- Assignment: Please copy out the listing below in full and exactly.

- Source data:
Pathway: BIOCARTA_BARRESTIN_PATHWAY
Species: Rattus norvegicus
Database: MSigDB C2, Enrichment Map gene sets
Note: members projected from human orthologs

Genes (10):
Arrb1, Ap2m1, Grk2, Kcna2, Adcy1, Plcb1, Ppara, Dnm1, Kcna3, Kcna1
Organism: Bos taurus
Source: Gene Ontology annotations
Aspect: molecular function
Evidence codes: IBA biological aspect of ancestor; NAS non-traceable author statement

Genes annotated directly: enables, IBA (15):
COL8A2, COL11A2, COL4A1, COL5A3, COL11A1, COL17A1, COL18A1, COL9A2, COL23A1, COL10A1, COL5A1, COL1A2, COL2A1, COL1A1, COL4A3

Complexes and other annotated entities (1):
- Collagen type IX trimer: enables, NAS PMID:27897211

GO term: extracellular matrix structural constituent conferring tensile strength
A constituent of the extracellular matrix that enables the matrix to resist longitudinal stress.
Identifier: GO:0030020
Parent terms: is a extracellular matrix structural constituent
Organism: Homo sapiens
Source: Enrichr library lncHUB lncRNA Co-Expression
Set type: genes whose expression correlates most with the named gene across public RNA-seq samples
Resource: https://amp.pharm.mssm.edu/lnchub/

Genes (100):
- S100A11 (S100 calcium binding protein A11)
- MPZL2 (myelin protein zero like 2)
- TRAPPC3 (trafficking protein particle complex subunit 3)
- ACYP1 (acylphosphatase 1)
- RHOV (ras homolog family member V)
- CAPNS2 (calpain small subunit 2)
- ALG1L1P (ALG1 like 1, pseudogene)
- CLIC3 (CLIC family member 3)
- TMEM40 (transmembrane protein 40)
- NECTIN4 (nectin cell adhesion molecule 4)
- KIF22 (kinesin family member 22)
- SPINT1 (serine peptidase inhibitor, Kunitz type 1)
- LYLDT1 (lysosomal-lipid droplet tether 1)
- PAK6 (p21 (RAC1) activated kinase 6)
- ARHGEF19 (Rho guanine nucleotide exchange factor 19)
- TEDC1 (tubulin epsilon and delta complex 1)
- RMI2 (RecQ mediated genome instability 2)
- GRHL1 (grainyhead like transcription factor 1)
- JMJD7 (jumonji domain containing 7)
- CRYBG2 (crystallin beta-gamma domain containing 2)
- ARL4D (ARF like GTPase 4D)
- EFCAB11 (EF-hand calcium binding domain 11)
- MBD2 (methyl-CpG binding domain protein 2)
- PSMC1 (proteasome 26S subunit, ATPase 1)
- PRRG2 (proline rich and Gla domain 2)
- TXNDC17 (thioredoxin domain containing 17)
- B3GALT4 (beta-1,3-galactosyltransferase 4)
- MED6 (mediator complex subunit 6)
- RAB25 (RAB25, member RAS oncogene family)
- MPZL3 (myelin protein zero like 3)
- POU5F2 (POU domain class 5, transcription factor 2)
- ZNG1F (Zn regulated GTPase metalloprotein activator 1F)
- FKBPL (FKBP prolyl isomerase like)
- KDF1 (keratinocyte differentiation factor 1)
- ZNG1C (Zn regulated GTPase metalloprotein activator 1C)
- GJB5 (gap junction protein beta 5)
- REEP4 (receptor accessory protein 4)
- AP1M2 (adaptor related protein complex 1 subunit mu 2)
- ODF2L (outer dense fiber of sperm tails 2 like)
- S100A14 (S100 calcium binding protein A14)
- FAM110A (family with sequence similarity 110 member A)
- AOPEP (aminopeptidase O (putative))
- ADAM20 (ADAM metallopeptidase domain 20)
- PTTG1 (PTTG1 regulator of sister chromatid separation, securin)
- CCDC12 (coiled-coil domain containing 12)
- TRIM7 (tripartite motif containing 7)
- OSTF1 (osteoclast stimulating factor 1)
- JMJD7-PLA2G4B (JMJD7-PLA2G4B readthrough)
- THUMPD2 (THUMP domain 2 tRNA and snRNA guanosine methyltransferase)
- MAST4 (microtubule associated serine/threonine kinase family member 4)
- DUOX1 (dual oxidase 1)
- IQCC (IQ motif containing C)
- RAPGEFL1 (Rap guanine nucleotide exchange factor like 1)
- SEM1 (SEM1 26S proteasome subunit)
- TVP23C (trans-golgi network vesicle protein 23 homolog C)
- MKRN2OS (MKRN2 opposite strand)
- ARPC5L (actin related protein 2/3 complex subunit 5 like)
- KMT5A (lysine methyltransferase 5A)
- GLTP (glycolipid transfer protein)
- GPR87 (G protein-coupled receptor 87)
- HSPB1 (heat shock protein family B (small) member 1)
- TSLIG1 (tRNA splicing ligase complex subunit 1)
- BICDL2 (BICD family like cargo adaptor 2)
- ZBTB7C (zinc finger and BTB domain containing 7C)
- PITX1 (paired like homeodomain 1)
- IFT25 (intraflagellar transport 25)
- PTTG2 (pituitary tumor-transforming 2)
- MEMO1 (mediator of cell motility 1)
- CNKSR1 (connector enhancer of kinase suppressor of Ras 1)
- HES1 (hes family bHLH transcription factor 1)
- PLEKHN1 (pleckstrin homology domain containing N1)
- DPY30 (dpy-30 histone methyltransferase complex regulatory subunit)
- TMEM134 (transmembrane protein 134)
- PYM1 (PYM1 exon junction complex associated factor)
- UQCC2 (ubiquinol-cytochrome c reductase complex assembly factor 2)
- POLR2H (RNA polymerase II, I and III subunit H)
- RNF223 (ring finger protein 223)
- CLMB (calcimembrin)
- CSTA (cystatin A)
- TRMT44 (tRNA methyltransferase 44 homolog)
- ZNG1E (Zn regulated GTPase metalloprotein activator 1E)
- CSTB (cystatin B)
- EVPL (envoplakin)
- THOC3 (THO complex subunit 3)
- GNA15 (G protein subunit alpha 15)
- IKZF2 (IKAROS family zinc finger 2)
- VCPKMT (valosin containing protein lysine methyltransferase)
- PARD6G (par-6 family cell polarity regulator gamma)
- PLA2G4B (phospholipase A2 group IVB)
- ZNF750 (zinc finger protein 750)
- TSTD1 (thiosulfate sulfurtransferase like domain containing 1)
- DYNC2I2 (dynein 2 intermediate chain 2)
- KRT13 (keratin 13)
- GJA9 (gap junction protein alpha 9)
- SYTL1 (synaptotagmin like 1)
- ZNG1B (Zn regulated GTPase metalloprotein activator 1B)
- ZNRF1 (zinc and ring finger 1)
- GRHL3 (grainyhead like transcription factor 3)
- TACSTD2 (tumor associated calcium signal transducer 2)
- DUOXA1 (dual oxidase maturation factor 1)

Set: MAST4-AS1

- Answer for the task:
Pathway: BIOCARTA_BARRESTIN_PATHWAY
Species: Rattus norvegicus
Database: MSigDB C2, Enrichment Map gene sets
Note: members projected from human orthologs

Genes (10):
Arrb1, Ap2m1, Grk2, Kcna2, Adcy1, Plcb1, Ppara, Dnm1, Kcna3, Kcna1
Organism: Bos taurus
Source: Gene Ontology annotations
Aspect: molecular function
Evidence codes: IBA biological aspect of ancestor; NAS non-traceable author statement

Genes annotated directly: enables, IBA (15):
COL8A2, COL11A2, COL4A1, COL5A3, COL11A1, COL17A1, COL18A1, COL9A2, COL23A1, COL10A1, COL5A1, COL1A2, COL2A1, COL1A1, COL4A3

Complexes and other annotated entities (1):
- Collagen type IX trimer: enables, NAS PMID:27897211

GO term: extracellular matrix structural constituent conferring tensile strength
A constituent of the extracellular matrix that enables the matrix to resist longitudinal stress.
Identifier: GO:0030020
Parent terms: is a extracellular matrix structural constituent
Organism: Homo sapiens
Source: Enrichr library lncHUB lncRNA Co-Expression
Set type: genes whose expression correlates most with the named gene across public RNA-seq samples
Resource: https://amp.pharm.mssm.edu/lnchub/

Genes (100):
- S100A11 (S100 calcium binding protein A11)
- MPZL2 (myelin protein zero like 2)
- TRAPPC3 (trafficking protein particle complex subunit 3)
- ACYP1 (acylphosphatase 1)
- RHOV (ras homolog family member V)
- CAPNS2 (calpain small subunit 2)
- ALG1L1P (ALG1 like 1, pseudogene)
- CLIC3 (CLIC family member 3)
- TMEM40 (transmembrane protein 40)
- NECTIN4 (nectin cell adhesion molecule 4)
- KIF22 (kinesin family member 22)
- SPINT1 (serine peptidase inhibitor, Kunitz type 1)
- LYLDT1 (lysosomal-lipid droplet tether 1)
- PAK6 (p21 (RAC1) activated kinase 6)
- ARHGEF19 (Rho guanine nucleotide exchange factor 19)
- TEDC1 (tubulin epsilon and delta complex 1)
- RMI2 (RecQ mediated genome instability 2)
- GRHL1 (grainyhead like transcription factor 1)
- JMJD7 (jumonji domain containing 7)
- CRYBG2 (crystallin beta-gamma domain containing 2)
- ARL4D (ARF like GTPase 4D)
- EFCAB11 (EF-hand calcium binding domain 11)
- MBD2 (methyl-CpG binding domain protein 2)
- PSMC1 (proteasome 26S subunit, ATPase 1)
- PRRG2 (proline rich and Gla domain 2)
- TXNDC17 (thioredoxin domain containing 17)
- B3GALT4 (beta-1,3-galactosyltransferase 4)
- MED6 (mediator complex subunit 6)
- RAB25 (RAB25, member RAS oncogene family)
- MPZL3 (myelin protein zero like 3)
- POU5F2 (POU domain class 5, transcription factor 2)
- ZNG1F (Zn regulated GTPase metalloprotein activator 1F)
- FKBPL (FKBP prolyl isomerase like)
- KDF1 (keratinocyte differentiation factor 1)
- ZNG1C (Zn regulated GTPase metalloprotein activator 1C)
- GJB5 (gap junction protein beta 5)
- REEP4 (receptor accessory protein 4)
- AP1M2 (adaptor related protein complex 1 subunit mu 2)
- ODF2L (outer dense fiber of sperm tails 2 like)
- S100A14 (S100 calcium binding protein A14)
- FAM110A (family with sequence similarity 110 member A)
- AOPEP (aminopeptidase O (putative))
- ADAM20 (ADAM metallopeptidase domain 20)
- PTTG1 (PTTG1 regulator of sister chromatid separation, securin)
- CCDC12 (coiled-coil domain containing 12)
- TRIM7 (tripartite motif containing 7)
- OSTF1 (osteoclast stimulating factor 1)
- JMJD7-PLA2G4B (JMJD7-PLA2G4B readthrough)
- THUMPD2 (THUMP domain 2 tRNA and snRNA guanosine methyltransferase)
- MAST4 (microtubule associated serine/threonine kinase family member 4)
- DUOX1 (dual oxidase 1)
- IQCC (IQ motif containing C)
- RAPGEFL1 (Rap guanine nucleotide exchange factor like 1)
- SEM1 (SEM1 26S proteasome subunit)
- TVP23C (trans-golgi network vesicle protein 23 homolog C)
- MKRN2OS (MKRN2 opposite strand)
- ARPC5L (actin related protein 2/3 complex subunit 5 like)
- KMT5A (lysine methyltransferase 5A)
- GLTP (glycolipid transfer protein)
- GPR87 (G protein-coupled receptor 87)
- HSPB1 (heat shock protein family B (small) member 1)
- TSLIG1 (tRNA splicing ligase complex subunit 1)
- BICDL2 (BICD family like cargo adaptor 2)
- ZBTB7C (zinc finger and BTB domain containing 7C)
- PITX1 (paired like homeodomain 1)
- IFT25 (intraflagellar transport 25)
- PTTG2 (pituitary tumor-transforming 2)
- MEMO1 (mediator of cell motility 1)
- CNKSR1 (connector enhancer of kinase suppressor of Ras 1)
- HES1 (hes family bHLH transcription factor 1)
- PLEKHN1 (pleckstrin homology domain containing N1)
- DPY30 (dpy-30 histone methyltransferase complex regulatory subunit)
- TMEM134 (transmembrane protein 134)
- PYM1 (PYM1 exon junction complex associated factor)
- UQCC2 (ubiquinol-cytochrome c reductase complex assembly factor 2)
- POLR2H (RNA polymerase II, I and III subunit H)
- RNF223 (ring finger protein 223)
- CLMB (calcimembrin)
- CSTA (cystatin A)
- TRMT44 (tRNA methyltransferase 44 homolog)
- ZNG1E (Zn regulated GTPase metalloprotein activator 1E)
- CSTB (cystatin B)
- EVPL (envoplakin)
- THOC3 (THO complex subunit 3)
- GNA15 (G protein subunit alpha 15)
- IKZF2 (IKAROS family zinc finger 2)
- VCPKMT (valosin containing protein lysine methyltransferase)
- PARD6G (par-6 family cell polarity regulator gamma)
- PLA2G4B (phospholipase A2 group IVB)
- ZNF750 (zinc finger protein 750)
- TSTD1 (thiosulfate sulfurtransferase like domain containing 1)
- DYNC2I2 (dynein 2 intermediate chain 2)
- KRT13 (keratin 13)
- GJA9 (gap junction protein alpha 9)
- SYTL1 (synaptotagmin like 1)
- ZNG1B (Zn regulated GTPase metalloprotein activator 1B)
- ZNRF1 (zinc and ring finger 1)
- GRHL3 (grainyhead like transcription factor 3)
- TACSTD2 (tumor associated calcium signal transducer 2)
- DUOXA1 (dual oxidase maturation factor 1)

Set: MAST4-AS1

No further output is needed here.